Akibat keributan tersebut, beberapa pemain dan staf Argentina menerima sanksi. Leandro Paredes dihukum larangan bermain selama 10 pertandingan karena mencekik Eric Garcia dan mendorong Gavi, sedangkan Nahuel Molina disanksi 7 pertandingan setelah menonjok Rodri yang merayakan kemenangan Spanyol. Thiago Almada juga mendapatkan larangan bermain selama 1 laga, dan staf ofisial Argentina, Roberto Ayala, tidak diperbolehkan mendampingi tim dalam 3 pertandingan.

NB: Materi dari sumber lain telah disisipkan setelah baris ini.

Paper: PMC11620108
Source: Rummagene, which extracts columns of genes from supplementary tables. Genes are given as human symbols even where the study used another organism, and not in the table's order.

Column: main.nxml-Table_4-Gene_Name
Genes (8): DSTYK, FKRP, JAG1, POF1B, RPS6KC1, RSAD2, TTN, VPS13A
Paper: PMC6959539
Gene lists read by software from the paper's tables and supplementary files (Rummagene). Names were converted to human gene symbols, whatever the organism studied; row order is not kept.

Column: v1.xml-Table_2-Abbreviation
Genes (7): AP1G1, EGR2, FGFR3, FOXA1, ID1, MMP13, THRB
Paper: PMC11338086
Source: Rummagene, which extracts columns of genes from supplementary tables. Genes are given as human symbols even where the study used another organism, and not in the table's order.

Column: main.nxml-Table_I-Abbreviation
Genes (15): CYLD APAF1 AIM2 CASP9 CASP8 CASP1 CASP3 RIPK3 MLKL GSDMD FADD RIPK1 TNFRSF1A BIRC2 TRADD
Paper: PMC11552077
Source: Rummagene, which extracts columns of genes from supplementary tables. Genes are given as human symbols even where the study used another organism, and not in the table's order.

Column: br-22-01-01882.nxml-Table_II-Variables
Genes (6): IL10, IL6, MMP2, MMP9, TLR2, TLR4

Pernyataan AFA dan Langkah Selanjutnya
Argentina juga dikenakan hukuman berupa pembatasan jumlah penonton dalam 2 laga kandang, di mana mereka hanya diizinkan mengisi 50 persen dari kapasitas stadion. Federasi Sepakbola Argentina (AFA) memberikan tanggapan terkait sanksi tersebut. AFA mengajukan permohonan kepada FIFA untuk meninjau kembali hukuman yang diberikan, serta bersiap untuk mengajukan banding ke Pengadilan Arbitrase Olahraga (CAS).
“Mengingat pemberitahuan yang diterima, dan untuk membela hak-hak Asosiasi dan para pemainnya, Departemen Hukum AFA pada waktunya akan meminta kepada FIFA dasar-dasar putusan yang dapat ditinjau untuk mengajukan banding ke Komite Banding badan pengatur sepakbola dunia, dengan menyisakan kemungkinan untuk mengajukan banding ke CAS sebagai upaya terakhir di masa mendatang,” demikian pernyataan resmi dari AFA.